In an entire New York Times article devoted to the often violent “antifa” movement, which calls for the end of capitalism and the dismantling of police forces, “far left” wasn’t mentioned once. The media as a whole, in covering European and American politics, uses the term “far-left” much less than “far right.” Conservatives, understanding that the media’s composed mostly of liberals, understand the reason for this discrepancy. Liberals, on the other hand, probably barely notice it.

Europe’s far right is finding ways to rebrand itself as being much closer to the “center-right” than what former French far-right leader Jean-Marie Le Pen’s National Front party represented in back in 2002 when he made it to the second round of his nation's presidential election. Italian PM Giorgia Meloni’s excelling at this repositioning effort despite the media frenzy surrounding her election in 2020, with news outfits such as NPR, BBC, ABC News, The Guardian, NBC News, and CNN referring to her and her party as “far right.” It was as if Attila the Hun had just moved into the Chigi Palace, but that's not how it turned out. Meloni’s strong performance as host of the recent G-7 summit showed that she's become a major power broker in Europe, as well the head of a stable Italian government, which wasn’t the case before Melonic took office. 

Meloni's successful way of governing, blending right-wing culture war stances with mainstream foreign and economic policies, straddling the nativist voters and pro-business conservative voters, provides a roadmap for how European “far right” parties can continue to move towards the center, gaining power. One key moderating move Meloni made was to cut against the far-right grain in not supporting Putin while calling for aid to Ukraine.

The far right has always been vulnerable to allegations of racism and anti-Semitism, a point echoed by Humza Yousef, the failed former first minister of Scotland who once tweeted, “Far right populism is driven by hatred of Muslims.” This argument mirrors the voices of the many American progressives who say similar things about those pushing back against the kind of mass, uncontrolled immigration this nation’s now experiencing. But fewer and fewer Europeans are convinced by such unnuanced rhetoric in light of Europe's general inability to successfully integrate their many Muslim immigrants into their societies.

Mass immigration is a separate issue from immigration in general; opposing the former, which presents a high risk of destabilization, does not make one an immigration-hating, Stephen Miller-type racist.

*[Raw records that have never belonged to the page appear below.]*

A KEGG organism pathway
Organism: Thermus thermophilus SG0.5JP17-16 (Prokaryotes > Bacteria > Deinococcota > Thermus)

## Reaction sequence 1
1) L-Leucine <=> 4-Methyl-2-oxopentanoate. L-Leucine + 2-Oxoglutarate <=> 4-Methyl-2-oxopentanoate + L-Glutamate (R01090, EC 2.6.1.42). Catalysed by branched-chain amino acid aminotransferase: Ththe16_0261.
2) 4-Methyl-2-oxopentanoate + Enzyme N6-(lipoyl)lysine => [Dihydrolipoyllysine-residue (2-methylpropanoyl)transferase] S-(3-methylbutanoyl)dihydrolipoyllysine. 4-Methyl-2-oxopentanoate + Thiamin diphosphate <=> 3-Methyl-1-hydroxybutyl-ThPP + CO2 (R07601, EC 1.2.4.4). Catalysed by 2-oxoisovalerate dehydrogenase E1 component subunit alpha: Ththe16_0162; 2-oxoisovalerate dehydrogenase E1 component subunit beta: Ththe16_0161. Then: 3-Methyl-1-hydroxybutyl-ThPP + Enzyme N6-(lipoyl)lysine <=> [Dihydrolipoyllysine-residue (2-methylpropanoyl)transferase] S-(3-methylbutanoyl)dihydrolipoyllysine + Thiamin diphosphate (R07602, EC 1.2.4.4). Catalysed by 2-oxoisovalerate dehydrogenase E1 component subunit alpha: Ththe16_0162; 2-oxoisovalerate dehydrogenase E1 component subunit beta: Ththe16_0161.
3) [Dihydrolipoyllysine-residue (2-methylpropanoyl)transferase] S-(3-methylbutanoyl)dihydrolipoyllysine => 3-Methylbutanoyl-CoA + Enzyme N6-(dihydrolipoyl)lysine. 3-Methylbutanoyl-CoA + Enzyme N6-(dihydrolipoyl)lysine <=> CoA + [Dihydrolipoyllysine-residue (2-methylpropanoyl)transferase] S-(3-methylbutanoyl)dihydrolipoyllysine (R04097, EC 2.3.1.168). Catalysed by 2-oxoisovalerate dehydrogenase E2 component (dihydrolipoyl transacylase): Ththe16_0158.
4) Enzyme N6-(dihydrolipoyl)lysine => Enzyme N6-(lipoyl)lysine. Enzyme N6-(dihydrolipoyl)lysine + NAD+ <=> Enzyme N6-(lipoyl)lysine + NADH + H+ (R07618, EC 1.8.1.4). Catalysed by dihydrolipoyl dehydrogenase: Ththe16_0098, Ththe16_0157.
5) From the product of step 3: 3-Methylbutanoyl-CoA => 3-Methylcrotonyl-CoA. 3-Methylbutanoyl-CoA + FAD <=> 3-Methylcrotonyl-CoA + FADH2 (R04095, EC 1.3.8.7). Catalysed by acyl-CoA dehydrogenase: Ththe16_1154.
6) 3-Methylcrotonyl-CoA => 3-Methylglutaconyl-CoA. ATP + 3-Methylcrotonyl-CoA + HCO3- <=> ADP + Orthophosphate + 3-Methylglutaconyl-CoA (R04138, EC 6.4.1.4). Catalysed by 3-methylcrotonyl-CoA carboxylase beta subunit: Ththe16_1575.
7) 3-Methylglutaconyl-CoA <=> (S)-3-Hydroxy-3-methylglutaryl-CoA. Reaction R02085. No gene of this genome is placed on this step.
8) (S)-3-Hydroxy-3-methylglutaryl-CoA => Acetoacetate. (S)-3-Hydroxy-3-methylglutaryl-CoA <=> Acetyl-CoA + Acetoacetate (R01360, EC 4.1.3.4). Catalysed by hydroxymethylglutaryl-CoA lyase: Ththe16_1547.

## Reaction sequence 2
1) Propanoyl-CoA => (S)-Methylmalonyl-CoA. Reaction R01859. No gene of this genome is placed on this step.
2) (S)-Methylmalonyl-CoA <=> (R)-Methylmalonyl-CoA. (R)-Methylmalonyl-CoA <=> (S)-Methylmalonyl-CoA (R02765, EC 5.1.99.1). Catalysed by methylmalonyl-CoA/ethylmalonyl-CoA epimerase: Ththe16_0391.
3) (R)-Methylmalonyl-CoA <=> Succinyl-CoA (R00833, EC 5.4.99.2). Catalysed by methylmalonyl-CoA mutase, N-terminal domain: Ththe16_1051, Ththe16_1261; methylmalonyl-CoA mutase, C-terminal domain: Ththe16_1050.

## Further reactions
- 3-Methyl-2-oxobutanoic acid + Thiamin diphosphate => 2-Methyl-1-hydroxypropyl-ThPP. 3-Methyl-2-oxobutanoic acid + Thiamin diphosphate <=> 2-Methyl-1-hydroxypropyl-ThPP + CO2 (R07599, EC 1.2.4.4). Catalysed by 2-oxoisovalerate dehydrogenase E1 component subunit alpha: Ththe16_0162; 2-oxoisovalerate dehydrogenase E1 component subunit beta: Ththe16_0161.
- 2-Methyl-1-hydroxypropyl-ThPP + Enzyme N6-(lipoyl)lysine <=> [Dihydrolipoyllysine-residue (2-methylpropanoyl)transferase] S-(2-methylpropanoyl)dihydrolipoyllysine + Thiamin diphosphate (R07600, EC 1.2.4.4). Catalysed by 2-oxoisovalerate dehydrogenase E1 component subunit alpha: Ththe16_0162; 2-oxoisovalerate dehydrogenase E1 component subunit beta: Ththe16_0161.
- (S)-3-Methyl-2-oxopentanoic acid + Thiamin diphosphate => 2-Methyl-1-hydroxybutyl-ThPP. (S)-3-Methyl-2-oxopentanoic acid + Thiamin diphosphate <=> 2-Methyl-1-hydroxybutyl-ThPP + CO2 (R07603, EC 1.2.4.4). Catalysed by 2-oxoisovalerate dehydrogenase E1 component subunit alpha: Ththe16_0162; 2-oxoisovalerate dehydrogenase E1 component subunit beta: Ththe16_0161.
- Enzyme N6-(lipoyl)lysine + 2-Methyl-1-hydroxybutyl-ThPP => [Dihydrolipoyllysine-residue (2-methylpropanoyl)transferase] S-(2-methylbutanoyl)dihydrolipoyllysine + Thiamin diphosphate. 2-Methyl-1-hydroxybutyl-ThPP + Enzyme N6-(lipoyl)lysine <=> [Dihydrolipoyllysine-residue (2-methylpropanoyl)transferase] S-(2-methylbutanoyl)dihydrolipoyllysine + Thiamin diphosphate (R07604, EC 1.2.4.4). Catalysed by 2-oxoisovalerate dehydrogenase E1 component subunit alpha: Ththe16_0162; 2-oxoisovalerate dehydrogenase E1 component subunit beta: Ththe16_0161.
- [Dihydrolipoyllysine-residue (2-methylpropanoyl)transferase] S-(2-methylbutanoyl)dihydrolipoyllysine => (S)-2-Methylbutanoyl-CoA + Enzyme N6-(dihydrolipoyl)lysine. (S)-2-Methylbutanoyl-CoA + Enzyme N6-(dihydrolipoyl)lysine <=> CoA + [Dihydrolipoyllysine-residue (2-methylpropanoyl)transferase] S-(2-methylbutanoyl)dihydrolipoyllysine (R03174, EC 2.3.1.168). Catalysed by 2-oxoisovalerate dehydrogenase E2 component (dihydrolipoyl transacylase): Ththe16_0158.
- (S)-2-Methylbutanoyl-CoA => 2-Methylbut-2-enoyl-CoA. (S)-2-Methylbutanoyl-CoA + Acceptor <=> 2-Methylbut-2-enoyl-CoA + Reduced acceptor (R03172, EC 1.3.8.7). Catalysed by acyl-CoA dehydrogenase: Ththe16_1154.
- 2-Methylacetoacetyl-CoA => Propanoyl-CoA + Acetyl-CoA. Propanoyl-CoA + Acetyl-CoA <=> CoA + 2-Methylacetoacetyl-CoA (R00927, EC 2.3.1.16). Catalysed by acetyl-CoA acyltransferase: Ththe16_0691, Ththe16_0892.
- Acetyl-CoA <=> Acetoacetyl-CoA. 2 Acetyl-CoA <=> CoA + Acetoacetyl-CoA (R00238, EC 2.3.1.16, 2.3.1.9). Catalysed by acetyl-CoA C-acetyltransferase: Ththe16_0559; acetyl-CoA acyltransferase: Ththe16_0691, Ththe16_0892.
- [Dihydrolipoyllysine-residue (2-methylpropanoyl)transferase] S-(2-methylpropanoyl)dihydrolipoyllysine => 2-Methylpropanoyl-CoA + Enzyme N6-(dihydrolipoyl)lysine. 2-Methylpropanoyl-CoA + Enzyme N6-(dihydrolipoyl)lysine <=> CoA + [Dihydrolipoyllysine-residue (2-methylpropanoyl)transferase] S-(2-methylpropanoyl)dihydrolipoyllysine (R02662, EC 2.3.1.168). Catalysed by 2-oxoisovalerate dehydrogenase E2 component (dihydrolipoyl transacylase): Ththe16_0158.
- 2-Methylpropanoyl-CoA => 2-Methylprop-2-enoyl-CoA. 2-Methylpropanoyl-CoA + Acceptor <=> 2-Methylprop-2-enoyl-CoA + Reduced acceptor (R02661, EC 1.3.8.7). Catalysed by acyl-CoA dehydrogenase: Ththe16_1154.
- (S)-3-Hydroxyisobutyrate <=> (S)-Methylmalonate semialdehyde. (S)-3-Hydroxyisobutyrate + NAD+ <=> (S)-Methylmalonate semialdehyde + NADH + H+ (R05066, EC 1.1.1.31). Catalysed by 3-hydroxyisobutyrate dehydrogenase: Ththe16_0148.
- L-Valine <=> 3-Methyl-2-oxobutanoic acid. L-Valine + 2-Oxoglutarate <=> 3-Methyl-2-oxobutanoic acid + L-Glutamate (R01214, EC 2.6.1.42). Catalysed by branched-chain amino acid aminotransferase: Ththe16_0261.
- 2-Methyl-3-oxopropanoate => Propanoyl-CoA. 2-Methyl-3-oxopropanoate + CoA + NAD+ <=> Propanoyl-CoA + CO2 + NADH + H+ (R00922, EC 1.2.1.27). Catalysed by malonate-semialdehyde dehydrogenase (acetylating) / methylmalonate-semialdehyde dehydrogenase: Ththe16_2056, Ththe16_2171.
- L-Isoleucine <=> (S)-3-Methyl-2-oxopentanoic acid. L-Isoleucine + 2-Oxoglutarate <=> (S)-3-Methyl-2-oxopentanoic acid + L-Glutamate (R02199, EC 2.6.1.42). Catalysed by branched-chain amino acid aminotransferase: Ththe16_0261.

This pathway is Valine, leucine and isoleucine degradation - Thermus thermophilus SG0.5JP17-16.
KEGG pathway tts00280
Class: Metabolism > Amino acid metabolism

While Meloni and her party tallied impressive results, the recent elections announced the arrival of a new right-wing political star. Marine Le Pen’s handpicked protege to lead her National Rally Party, Jordan Bardella, stunned the nation—and the world—by humiliating Emmanuel Macron, pulling in twice as many votes as the French president’s centrist party. Bardella, a slick, TikTok-savvy politician, could become the next French prime minister if Macron loses his gamble in calling the upcoming snap election, which Bardella baited him into doing.

Meloni’s party, Brothers of Italy, doubled its representation in the European Parliament, and the far-right Alternative for Germany party surged past Chancellor Olaf Scholz’s Social Democrats. It was a very bad election for the left, which has looked increasingly out of touch. At this rate, it may not be long before the European far right is referred to simply as the “right.”